TASK PROMPT
What follows is a listing; restate all of it word for word.
------------------------------
McClard, R.W.; Holets, E.A.; MacKinnon, A.L.; Witte, J.F. Half-of-sites binding of orotidine 5-phosphate and alpha-D-5-phosphorylribose 1-diphosphate to orotate phosphoribosyltransferase from Saccharomyces cerevisiae supports a novel variant of the Theorell-Chance mechanism with alternating site catalysis (2006), Biochemistry, 45, 5330-5342.
Organisms: Saccharomyces cerevisiae
Reaction and mechanism: orotidine 5'-phosphate + diphosphate = orotate + 5-phospho-alpha-D-ribose 1-diphosphate (reaction scheme, half-of-sites binding of orotidine 5-phosphate and alpha-D-5-phosphorylribose 1-diphosphate to the enzyme supports an alternative variant of the Theorell-Chance mechanism with alternating site catalysis, in addition to a ping-pong bi-bi kinetic mechanism, overview)
Natural substrates and products: orotidine 5-phosphate + diphosphate -> orotate + 5-phospho-alpha-D-ribose 1-diphosphate
Substrates and products: half-of-sites binding of orotidine 5-phosphate and alpha-D-5-phosphorylribose 1-diphosphate to the enzyme supports an alternative variant of the Theorell-Chance mechanism with alternating site catalysis, overview; orotidine 5-phosphate + diphosphate -> orotate + 5-phospho-alpha-D-ribose 1-diphosphate (the compounds bind very tightly to the enzyme in a Mg2+-dependent manner, overview; product: the compounds bind very tightly to the enzyme in a Mg2+-dependent manner, overview)
Metals and ions: Mg2+ (required for substrate binding)
KM: detailed kinetic analysis, isothermal titration calorimetry, the double Theorell-Chance mechanism yields a steady-state rate equation indistinguishable in form from the observed classical ping-pong bi-bi kinetics, steady-state kinetics, overview
Subunits: dimer (homodimer)
pH optimum: 7.8 (assay at)
Temperature optimum: 25 °C (assay at)
Names used: OPRTase

Sakurai, Y.; Sakamoto, K.; Sugimoto, Y.; Yoshida, I.; Masui, T.; Tonomura, S.; Inaba, K.; Shoji, M.; Nakamura, Y.; Uyama, I.; Komori, Y.; Ochiai, M.; Matsuura, S.; Tanaka, H.; Oka, T.; Fukushima, M. Orotate phosphoribosyltransferase levels measured by a newly established enzyme-linked immunosorbent assay in gastric carcinoma (2006), Cancer Sci., 97, 492-498.
Organisms: Homo sapiens
Natural substrates and products: 5-fluorouracil + 5-phospho-alpha-D-ribose 1-diphosphate -> 5-fluorouridine 5'-phosphate + diphosphate (the enzyme is involved in degradation of 5-fluorouracil being the key enzyme related to the first-step activation process of 5-fluorouracil, and possibly predicts chemosensitivity to 5-fluorouracil, overview)
Substrates and products: 5-fluorouracil + 5-phospho-alpha-D-ribose 1-diphosphate -> 5-fluorouridine 5'-phosphate + diphosphate
Metals and ions: Mg2+
Specific activity: ELISA assay method development and evaluation for enzyme detection and quantification in cancer tissue, overview
Source tissue: cholangioma cell; colonic cancer cell; gastric carcinoma cell; lung cancer cell; prostate cancer cell; uterine cancer cell
pH optimum: 8 (assay at)
Temperature optimum: 37 °C (assay at)
Names used: OPRT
------------------------------
ANSWER FOR THIS EXERCISE
McClard, R.W.; Holets, E.A.; MacKinnon, A.L.; Witte, J.F. Half-of-sites binding of orotidine 5-phosphate and alpha-D-5-phosphorylribose 1-diphosphate to orotate phosphoribosyltransferase from Saccharomyces cerevisiae supports a novel variant of the Theorell-Chance mechanism with alternating site catalysis (2006), Biochemistry, 45, 5330-5342.
Organisms: Saccharomyces cerevisiae
Reaction and mechanism: orotidine 5'-phosphate + diphosphate = orotate + 5-phospho-alpha-D-ribose 1-diphosphate (reaction scheme, half-of-sites binding of orotidine 5-phosphate and alpha-D-5-phosphorylribose 1-diphosphate to the enzyme supports an alternative variant of the Theorell-Chance mechanism with alternating site catalysis, in addition to a ping-pong bi-bi kinetic mechanism, overview)
Natural substrates and products: orotidine 5-phosphate + diphosphate -> orotate + 5-phospho-alpha-D-ribose 1-diphosphate
Substrates and products: half-of-sites binding of orotidine 5-phosphate and alpha-D-5-phosphorylribose 1-diphosphate to the enzyme supports an alternative variant of the Theorell-Chance mechanism with alternating site catalysis, overview; orotidine 5-phosphate + diphosphate -> orotate + 5-phospho-alpha-D-ribose 1-diphosphate (the compounds bind very tightly to the enzyme in a Mg2+-dependent manner, overview; product: the compounds bind very tightly to the enzyme in a Mg2+-dependent manner, overview)
Metals and ions: Mg2+ (required for substrate binding)
KM: detailed kinetic analysis, isothermal titration calorimetry, the double Theorell-Chance mechanism yields a steady-state rate equation indistinguishable in form from the observed classical ping-pong bi-bi kinetics, steady-state kinetics, overview
Subunits: dimer (homodimer)
pH optimum: 7.8 (assay at)
Temperature optimum: 25 °C (assay at)
Names used: OPRTase

Sakurai, Y.; Sakamoto, K.; Sugimoto, Y.; Yoshida, I.; Masui, T.; Tonomura, S.; Inaba, K.; Shoji, M.; Nakamura, Y.; Uyama, I.; Komori, Y.; Ochiai, M.; Matsuura, S.; Tanaka, H.; Oka, T.; Fukushima, M. Orotate phosphoribosyltransferase levels measured by a newly established enzyme-linked immunosorbent assay in gastric carcinoma (2006), Cancer Sci., 97, 492-498.
Organisms: Homo sapiens
Natural substrates and products: 5-fluorouracil + 5-phospho-alpha-D-ribose 1-diphosphate -> 5-fluorouridine 5'-phosphate + diphosphate (the enzyme is involved in degradation of 5-fluorouracil being the key enzyme related to the first-step activation process of 5-fluorouracil, and possibly predicts chemosensitivity to 5-fluorouracil, overview)
Substrates and products: 5-fluorouracil + 5-phospho-alpha-D-ribose 1-diphosphate -> 5-fluorouridine 5'-phosphate + diphosphate
Metals and ions: Mg2+
Specific activity: ELISA assay method development and evaluation for enzyme detection and quantification in cancer tissue, overview
Source tissue: cholangioma cell; colonic cancer cell; gastric carcinoma cell; lung cancer cell; prostate cancer cell; uterine cancer cell
pH optimum: 8 (assay at)
Temperature optimum: 37 °C (assay at)
Names used: OPRT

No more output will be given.